Отмалчивался. Он давно знал над собой власть прощаний с ней – ни с кем другим, только с ней. Если что дурное ей причинит – тотчас после разлуки ему отдаётся отомстительной жалостью.
На перроне уже не было солнца. Но оно ещё краснело на верхушках пристанционных тополей.
В той печали, которая, он знал, настигнет его вот сейчас, после отхода поезда, и особенно потому, что он оставался на месте, – ждало что-то растравное и вместе очищающее, какой-то незаполнимый ущерб. Что она говорила и делала плохое всё это время – сразу почему-то выметется, забудется, а останется – ноющий ущерб в тебе самом.
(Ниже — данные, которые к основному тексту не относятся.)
Organism: Otolemur garnettii. Proteins placed by automatic annotation (unreviewed entries).

Sub-pathway: acetoacetate and fumarate from L-phenylalanine
Step 1 of 6: phenylalanine 4-monooxygenase (EC 1.14.16.1). Genes: PAH (H0WTI6)
  (6R)-L-erythro-5,6,7,8-tetrahydrobiopterin + L-phenylalanine + O2 = (4aS,6R)-4a-hydroxy-L-erythro-5,6,7,8-tetrahydrobiopterin + L-tyrosine [RHEA:20273]
Step 2 of 6: tyrosine transaminase (EC 2.6.1.5); aromatic-amino-acid transaminase (EC 2.6.1.57). Genes: TAT (H0WLK7)
  L-tyrosine + 2-oxoglutarate = 3-(4-hydroxyphenyl)pyruvate + L-glutamate [RHEA:15093]
Step 4 of 6: homogentisate 1,2-dioxygenase (EC 1.13.11.5). Genes: ENSOGAG00000005957.2 (H0WT73)
  homogentisate + O2 = 4-maleylacetoacetate + H(+) [RHEA:15449]
Step 5 of 6: maleylacetoacetate isomerase (EC 5.2.1.2); glutathione transferase (EC 2.5.1.18). Genes: GSTZ1 (H0WTP4)
  4-maleylacetoacetate = 4-fumarylacetoacetate [RHEA:14817]
  RX + glutathione = an S-substituted glutathione + a halide anion + H(+) [RHEA:16437]
Step 6 of 6: fumarylacetoacetase (EC 3.7.1.2). Genes: FAH (H0XAC7)
  4-fumarylacetoacetate + H2O = acetoacetate + fumarate + H(+) [RHEA:10244]

Pathway: L-phenylalanine degradation (amino-acid degradation) in Otolemur garnettii.
EMBL GEMs Desulfobulbus japonicus DSM 18378: Amino acids and related molecules
Organism: Desulfobulbus japonicus DSM 18378
8 reactions and 4 genes.
The model file names no subsystems; reactions are grouped by the subsystem or pathway that their identifiers have in BiGG, VMH, KEGG or MetaCyc.

reaction | equation | compartment | EC | gene rule | PMID
ARGN_1: Arginase | L-Arginine + H2O => Urea + L Ornithine | cytosol | 3.5.3.1 | WP_028579991.1 | -
ORNTAC_1: Ornithine transacetylase | N2-Acetyl-L-ornithine + L-Glutamate <=> N-Acetyl-L-glutamate + L Ornithine | cytosol | 2.3.1.35 | - | -
IGPDH_1: Imidazoleglycerol phosphate dehydratase | D-erythro-1-(Imidazol-4-yl)glycerol 3-phosphate + H+ => H2O + 3-(Imidazol-4-yl)-2-oxopropyl phosphate | cytosol | 4.2.1.19 | WP_028581566.1 | -
HSTPTr: Histidinol phosphate transaminase | L-Glutamate + 3-(Imidazol-4-yl)-2-oxopropyl phosphate => 2-Oxoglutarate + H+ + L-Histidinol phosphate | cytosol | 2.6.1.9 | WP_028580103.1 | -
METSR_R1: L methionine R oxide reductase  trdrd | Reduced thioredoxin + L methionine R oxide => H2O + L-Methionine + Oxidized thioredoxin | cytosol | - | WP_028579131.1 | -
METSR_R2: L methionine R oxide  H2O2 | Hydrogen peroxide + L-Methionine => H2O + L methionine R oxide | cytosol | - | WP_028579131.1 | -
METSR_S2: L methionine S oxide reductase  H2O2 | Hydrogen peroxide + L-Methionine => H2O + L Methionine S oxide | cytosol | - | WP_028579131.1 | -
METSR_S1: L methionine S oxide reductase  trdrd | Reduced thioredoxin + L Methionine S oxide => H2O + L-Methionine + Oxidized thioredoxin | cytosol | 1.8.4.13, 1.8.4.14 | WP_028579131.1 | -

Genes: WP_028579991.1, WP_028580103.1, WP_028581566.1, WP_028579131.1
# Type I polyketide structures - Kutzneria sp. CA-103260
KEGG pathway kut01052
Organism: Kutzneria sp. CA-103260 (Prokaryotes > Bacteria > Actinomycetota > Kutzneria)
Class: Metabolism > Metabolism of terpenoids and polyketides

## Genes
JJ691_58020: cytochrome P450 [K16380]
JJ691_52200: FkbM family methyltransferase [K16381]
paaH_1 (JJ691_23720): 3-hydroxybutyryl-CoA dehydrogenase [K16024]
dltC_1 (JJ691_23710): D-alanyl carrier protein [K16025]
JJ691_23700: acyl-CoA dehydrogenase [K16026; EC 1.2.99.11]
JJ691_05520: FkbH-like protein [K16027]
mhpA_3 (JJ691_16970): 3-(3-hydroxyphenyl)propionate hydroxylase [K16022]
JJ691_31530: cytochrome P450 [K16389]
fadA_7 (JJ691_101330): 3-ketoacyl-CoA thiolase [K19204]
Galactose metabolism - Melittangium boletus
KEGG pathway mbd00052
Organism: Melittangium boletus (Prokaryotes > Bacteria > Myxococcota > Melittangium)
Only part of this genome's gene assignments is listed here.
Class: Metabolism > Carbohydrate metabolism

Galactose degradation, Leloir pathway, galactose => alpha-D-glucose-1P (module M00632, partly present)
Step 1: D-Galactose => alpha-D-Galactose. Reaction R10619. No gene of this genome is placed on this step.
Step 2: alpha-D-Galactose => alpha-D-Galactose 1-phosphate. ATP + alpha-D-Galactose <=> ADP + alpha-D-Galactose 1-phosphate (R01092, EC 2.7.1.6). Catalysed by galactokinase: MEBOL_005663.
Step 3: alpha-D-Galactose 1-phosphate + UDP-glucose <=> UDP-alpha-D-galactose + D-Glucose 1-phosphate. Reaction R00955. No gene of this genome is placed on this step.
Step 4: UDP-alpha-D-galactose <=> UDP-glucose. UDP-glucose <=> UDP-alpha-D-galactose (R00291, EC 5.1.3.2). Catalysed by UDP-glucose 4-epimerase: MEBOL_000907, MEBOL_005217, MEBOL_006623, MEBOL_006837.

Further reactions
* D-Tagatose 6-phosphate <=> D-Tagatose 1,6-bisphosphate. D-Tagatose 6-phosphate + ATP <=> D-Tagatose 1,6-bisphosphate + ADP (R03236, EC 2.7.1.11). Catalysed by ATP-dependent phosphofructokinase / diphosphate-dependent phosphofructokinase: MEBOL_002031, MEBOL_004692.
* D-Galactose => D-Galactonate. D-Galactose + Oxygen + H2O <=> D-Galactonate + Hydrogen peroxide (R01098, EC 1.1.3.9). Catalysed by galactose oxidase: MEBOL_006748.
* alpha-D-Glucose <=> alpha-D-Glucose 6-phosphate. ATP + alpha-D-Glucose <=> ADP + alpha-D-Glucose 6-phosphate (R01786, EC 2.7.1.2). Catalysed by glucokinase: MEBOL_002225.
* Sucrose => D-Glucose + D-Fructose. Sucrose + H2O <=> D-Fructose + D-Glucose (R00801, EC 3.2.1.10, 3.2.1.20). Catalysed by oligo-1,6-glucosidase: MEBOL_003357; alpha-glucosidase: MEBOL_000617, MEBOL_005056.
* D-Glucose 1-phosphate <=> UDP-glucose. UTP + D-Glucose 1-phosphate <=> Diphosphate + UDP-glucose (R00289, EC 2.7.7.9). Catalysed by UTP--glucose-1-phosphate uridylyltransferase: MEBOL_005661.
* D-Glucose 1-phosphate <=> alpha-D-Glucose 6-phosphate (R00959, EC 5.4.2.2). Catalysed by phosphoglucomutase: MEBOL_003157; phosphomannomutase / phosphoglucomutase: MEBOL_002226.
A KEGG organism pathway
Organism: Methanosarcina mangrovi (Prokaryotes > Archaea > Methanobacteriota > Methanosarcina)
Only part of this genome's gene assignments is listed here.

Reactions:
  Acetylene => Ethylene. Acetylene + Reduced ferredoxin + 2 H+ + ATP + H2O <=> Ethylene + Oxidized ferredoxin + ADP + Orthophosphate (R05496, EC 1.18.6.1). Catalysed by nitrogenase molybdenum-iron protein alpha chain: nifD (ACSAZL_02455), anfD (ACSAZL_14765); nitrogenase iron protein NifH: nifH (ACSAZL_02470).

This pathway is Chloroalkane and chloroalkene degradation - Methanosarcina mangrovi.
KEGG pathway mmaj00625
Class: Metabolism > Xenobiotics biodegradation and metabolism
MapMan bin: Protein modification > phosphorylation > TKL protein kinase superfamily > URK kinase families > protein kinase (URK-1)
Species: Quercus lobata
Database: MapMan bin assignment (PLAZA 5.0)
Identifier: 18.4.1.29.1
Parent terms: is a Protein modification > phosphorylation > TKL protein kinase superfamily > URK kinase families

Genes assigned to this bin (2):
- LOC115968238 (Protein kinase superfamily protein)
- LOC115982291 (Protein kinase superfamily protein)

Разящая безысходность, что она хотела жить в этом флигельке, устраивала его, – и уезжает, гонимая безпокойством.
Алина хмуровато передвинула бровями, но не болезненно. Голосом безслёзным, непереломленным, задумчиво сказала:
– Знаешь… Иногда мне кажется… что никто из нас… никого… уже давно не любит… Ни ты меня, ни я тебя…
И даже – не повернулась за подтверждением: слышал ли он? согласен ли он? будет оправдываться?
Даже как будто не ему и сказано было.
А слова эти пронзили его. И тон их – холодный, взвешенный, продуманный. И что не он, а она это всё сказала, – и оттого удар верности: что это – так и есть.